The Shape of the Future

E M Risse


 

A Yard Where Johnny

Can Run and Play

American families have been sold on the idea that kids need big yards to play in. In reality, large-lot development makes inaccessible many of the amenities required for a healthy, happy childhood.


 

Few tasks are more central to creating a happy, safe society than raising well-adjusted children to carry civilization forward. Yet few jobs are more difficult. Judging by the number of dysfunctional families and bratty kids observed in public places, raising children is a task that few have mastered in 21st century New Urban Regions of the United States. Any help that parents can get in raising children is of profound personal and communal benefit.

 

Money, Time and Two Working Parents

 

There are many tangible and intangible strategies, facilities, programs and locational juxtapositions that can help families raise children.
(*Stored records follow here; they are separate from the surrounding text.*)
# Lipid metabolism > fatty acid biosynthesis > mitochondrial fatty acid synthase (mtFAS) system

Organism: Hordeum vulgare
Source: MapMan bin assignment (PLAZA 5.0)

Lipid metabolism > fatty acid biosynthesis > mitochondrial fatty acid synthase (mtFAS) system > acyl carrier protein (mtACP) (3):
- Horvu_MOREX_1H01G364100
- Horvu_MOREX_4H01G254600
- Horvu_MOREX_7H01G208300

Lipid metabolism > fatty acid biosynthesis > mitochondrial fatty acid synthase (mtFAS) system > phosphopantetheinyl transferase (mtPPT) (1):
Horvu_MOREX_1H01G083700

Lipid metabolism > fatty acid biosynthesis > mitochondrial fatty acid synthase (mtFAS) system > malonyl-CoA synthetase (mtMCS) (1):
Horvu_MOREX_3H01G442600

Lipid metabolism > fatty acid biosynthesis > mitochondrial fatty acid synthase (mtFAS) system > malonyl-CoA:ACP transacylase (MCAT) (1):
Horvu_MOREX_4H01G302600

Lipid metabolism > fatty acid biosynthesis > mitochondrial fatty acid synthase (mtFAS) system > ketoacyl-ACP synthase (mtKAS) (1):
Horvu_MOREX_6H01G220900

Lipid metabolism > fatty acid biosynthesis > mitochondrial fatty acid synthase (mtFAS) system > hydroxyacyl-ACP dehydratase (mtHD) (2):
Horvu_MOREX_1H01G505000, Horvu_MOREX_1H01G532000

Lipid metabolism > fatty acid biosynthesis > mitochondrial fatty acid synthase (mtFAS) system > enoyl-ACP reductase (mtER) (1):
- Horvu_MOREX_5H01G268700

Identifier: 5.1.5
Parent terms: is a Lipid metabolism > fatty acid biosynthesis
Child terms with annotated genes: Lipid metabolism > fatty acid biosynthesis > mitochondrial fatty acid synthase (mtFAS) system > acyl carrier protein (mtACP) (3); Lipid metabolism > fatty acid biosynthesis > mitochondrial fatty acid synthase (mtFAS) system > phosphopantetheinyl transferase (mtPPT) (1); Lipid metabolism > fatty acid biosynthesis > mitochondrial fatty acid synthase (mtFAS) system > malonyl-CoA synthetase (mtMCS) (1); Lipid metabolism > fatty acid biosynthesis > mitochondrial fatty acid synthase (mtFAS) system > malonyl-CoA:ACP transacylase (MCAT) (1); Lipid metabolism > fatty acid biosynthesis > mitochondrial fatty acid synthase (mtFAS) system > ketoacyl-ACP synthase (mtKAS) (1); Lipid metabolism > fatty acid biosynthesis > mitochondrial fatty acid synthase (mtFAS) system > hydroxyacyl-ACP dehydratase (mtHD) (2); Lipid metabolism > fatty acid biosynthesis > mitochondrial fatty acid synthase (mtFAS) system > enoyl-ACP reductase (mtER) (1)
# Amino acid metabolism > biosynthesis > aspartate family > aspartate-derived amino acids > methionine > salvage pathway > trifunctional methylthioribulose-1-phosphate dehydratase/enolase/phosphatase (DEP)

Organism: Sorghum bicolor
Source: MapMan bin assignment (PLAZA 5.0)

Genes assigned to this bin (2):
- LOC8085061 (uncharacterized LOC8085061)
- LOC8155324 (probable bifunctional methylthioribulose-1-phosphate dehydratase/enolase-phosphatase E1)

Identifier: 4.1.2.2.6.4.4
Parent terms: is a Amino acid metabolism > biosynthesis > aspartate family > aspartate-derived amino acids > methionine > salvage pathway
L-proline biosynthesis in Microbacterium ulmi

Class: Amino-acid biosynthesis. Proteins placed by automatic annotation (unreviewed entries).

Sub-pathway: L-glutamate 5-semialdehyde from L-glutamate
Step 1 of 2: glutamate 5-kinase (EC 2.7.2.11). Genes: proB (HLA99_00875, A0A7Y2LYD9)
  L-glutamate + ATP = L-glutamyl 5-phosphate + ADP [RHEA:14877]
Step 2 of 2: glutamate-5-semialdehyde dehydrogenase (EC 1.2.1.41). Genes: proA (HLA99_00870, A0A7Y2PYN0)
  L-glutamate 5-semialdehyde + phosphate + NADP(+) = L-glutamyl 5-phosphate + NADPH + H(+) [RHEA:19541]

Sub-pathway: L-proline from L-glutamate 5-semialdehyde
Step 1 of 1: pyrroline-5-carboxylate reductase (EC 1.5.1.2). Genes: proC (HLA99_12940, A0A7Y2Q1V7)
  L-proline + NAD(+) = (S)-1-pyrroline-5-carboxylate + NADH + 2 H(+) [RHEA:14105]
  L-proline + NADP(+) = (S)-1-pyrroline-5-carboxylate + NADPH + 2 H(+) [RHEA:14109]

Not placed at a step:
Other members. Genes: rocD (HLA99_12370, A0A7Y2M262)
L-proline biosynthesis in Blyttiomyces helicus

Class: Amino-acid biosynthesis. Proteins placed by automatic annotation (unreviewed entries).

Sub-pathway: L-proline from L-glutamate 5-semialdehyde
Step 1 of 1: pyrroline-5-carboxylate reductase (EC 1.5.1.2). Genes: BDK51DRAFT_23885 (A0A4P9WES1)
  L-proline + NADP(+) = (S)-1-pyrroline-5-carboxylate + NADPH + 2 H(+) [RHEA:14109]
Organism: Streptomyces palmae. Proteins placed by automatic annotation (unreviewed entries).

Sub-pathway: L-glutamate 5-semialdehyde from L-glutamate
Step 1 of 2: glutamate 5-kinase (EC 2.7.2.11). Genes: proB (E4099_05590, A0A4Z0HDV8)
  L-glutamate + ATP = L-glutamyl 5-phosphate + ADP [RHEA:14877]
Step 2 of 2: glutamate-5-semialdehyde dehydrogenase (EC 1.2.1.41). Genes: proA (E4099_14085, A0A4Z0H9H9)
  L-glutamate 5-semialdehyde + phosphate + NADP(+) = L-glutamyl 5-phosphate + NADPH + H(+) [RHEA:19541]

Sub-pathway: L-proline from L-glutamate 5-semialdehyde
Step 1 of 1: pyrroline-5-carboxylate reductase (EC 1.5.1.2). Genes: proC (E4099_30310, A0A4Z0FUA6)
  L-proline + NADP(+) = (S)-1-pyrroline-5-carboxylate + NADPH + 2 H(+) [RHEA:14109]
  L-proline + NAD(+) = (S)-1-pyrroline-5-carboxylate + NADH + 2 H(+) [RHEA:14105]

Not placed at a step:
Other members. Genes: rocD (E4099_18570, A0A4Z0H5B2)

Pathway: L-proline biosynthesis (amino-acid biosynthesis) in Streptomyces palmae.
L-proline biosynthesis in Mariprofundus ferrooxydans PV-1

Class: Amino-acid biosynthesis. Proteins placed by automatic annotation (unreviewed entries).

Sub-pathway: L-glutamate 5-semialdehyde from L-glutamate
Step 1 of 2: glutamate 5-kinase (EC 2.7.2.11). Genes: proB (SPV1_10976, Q0F1E1)
  L-glutamate + ATP = L-glutamyl 5-phosphate + ADP [RHEA:14877]
Step 2 of 2: glutamate-5-semialdehyde dehydrogenase (EC 1.2.1.41). Genes: proA (SPV1_10971, Q0F1E2)
  L-glutamate 5-semialdehyde + phosphate + NADP(+) = L-glutamyl 5-phosphate + NADPH + H(+) [RHEA:19541]

Sub-pathway: L-proline from L-glutamate 5-semialdehyde
Step 1 of 1: pyrroline-5-carboxylate reductase (EC 1.5.1.2). Genes: proC (SPV1_00597, Q0EXW9)
  L-proline + NAD(+) = (S)-1-pyrroline-5-carboxylate + NADH + 2 H(+) [RHEA:14105]
  L-proline + NADP(+) = (S)-1-pyrroline-5-carboxylate + NADPH + 2 H(+) [RHEA:14109]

Family psychologists suggest the most important may be having two parents to share the responsibility.

 

According to research on the topic, having sufficient 

disposable income also is very important. We will revisit this element later. However, it is also very clear that children need more than Game Boys, big-screen TVs and Tommy Hilfinger-brand clothing. Education, travel, participation in stimulating activities and support from family and neighbors also are beneficial. 

 

Time is of the essence in raising children. The time demands upon the two-income family are well known. Less understood is how low-density and scattered human settlement patterns aggravate the problems encountered by two-income families. The eight hours per day that parents spend at the workplace is only the beginning of the drain on their time. Long commutes to and from work and long trips between destinations when seeking services, recreation and amenities also take away from the time they could be spending around their children.

 

Child-Friendly Assets

 

Beyond two parents, money and time, there are many elements that are helpful in child rearing. A list might include items such as:

  • A house with space for personal privacy and family activities

  • At least one parent nearby in case of emergency

  • An outdoor place to play close to the home

  • Children of similar age living nearby with parents who are willing and able to share and exchange support

  • Access to a natural area in which to explore

  • Day care/preschool opportunities available in the cluster and neighborhood

  • A neighborhood elementary school near enough for a five-year-old to walk to and small enough to create a sense of belonging

  • A nearby multipurpose field with a backstop, soccer goal and backboard for dooryard- and cluster-scale pick up games and for cluster- and neighborhood-scale team practices

  • A job close to home for the parents that work outside the home

  • A corner store with a neighborly shopkeeper

  • A middle school and a high school close enough and a pathway safe enough for a 7th grader to walk to school

  • After-school programs, clubs, sports activities, that do not require vehicular access

  • Places to hang out that are visible enough not to invite mischief

  • A nearby place for older children to work after school, on weekends and during the summer

  • Several forms of commonly owned land to help children (and their parents) understand how to use and respect both private property and common property

  • A library/information access beyond the Internet

  • A social “third place” apart from home and work that anchors the neighborhood for adults

  • A range of places for adult education, worship and opportunities to do hands-on work together that benefits the dooryard, cluster, neighborhood and village

  • Close proximity to cultural and other stimulating sites and services

  • Access to extended family –- aunts, uncles, cousins, grandparents and parents' adult friends -- living nearby

  • A shared-vehicle system (aka, transit) to provide mobility for those too young to drive and access for those unable to drive due to age or other factors

The list could go on... While some items may vary importance to different people, these are the priorities that a focus group of parents and professionals in childhood education and health might cite. After thoughtful consideration, most parents would agree  resources, facilities and spacial relationships listed above would be helpful for child rearing.

 

The Myth vs. Physical Reality

 

Despite general agreement on the elements in the list, many parents would think there was an element missing, one of overriding importance: A house with a big yard where the children can play.

 

It never occurs to most parents, however, that buying a house with a big yard conflicts directly with other desirable goals. By maximizing the size of their yards, parents perpetuate a scattered, low-density pattern of development that precludes the existence of and/or access to the vast majority of the other child-friendly elements on the list above. In addition, the big yard eats up time and money that could be more effectively spent on other elements to support raising children.

 

Attaining a more functional human settlement pattern can't guarantee that the elements on the list will be available. But a settlement pattern defined by large yards around single-family dwellings will assure that most of the resources on the list will not be available for most households.  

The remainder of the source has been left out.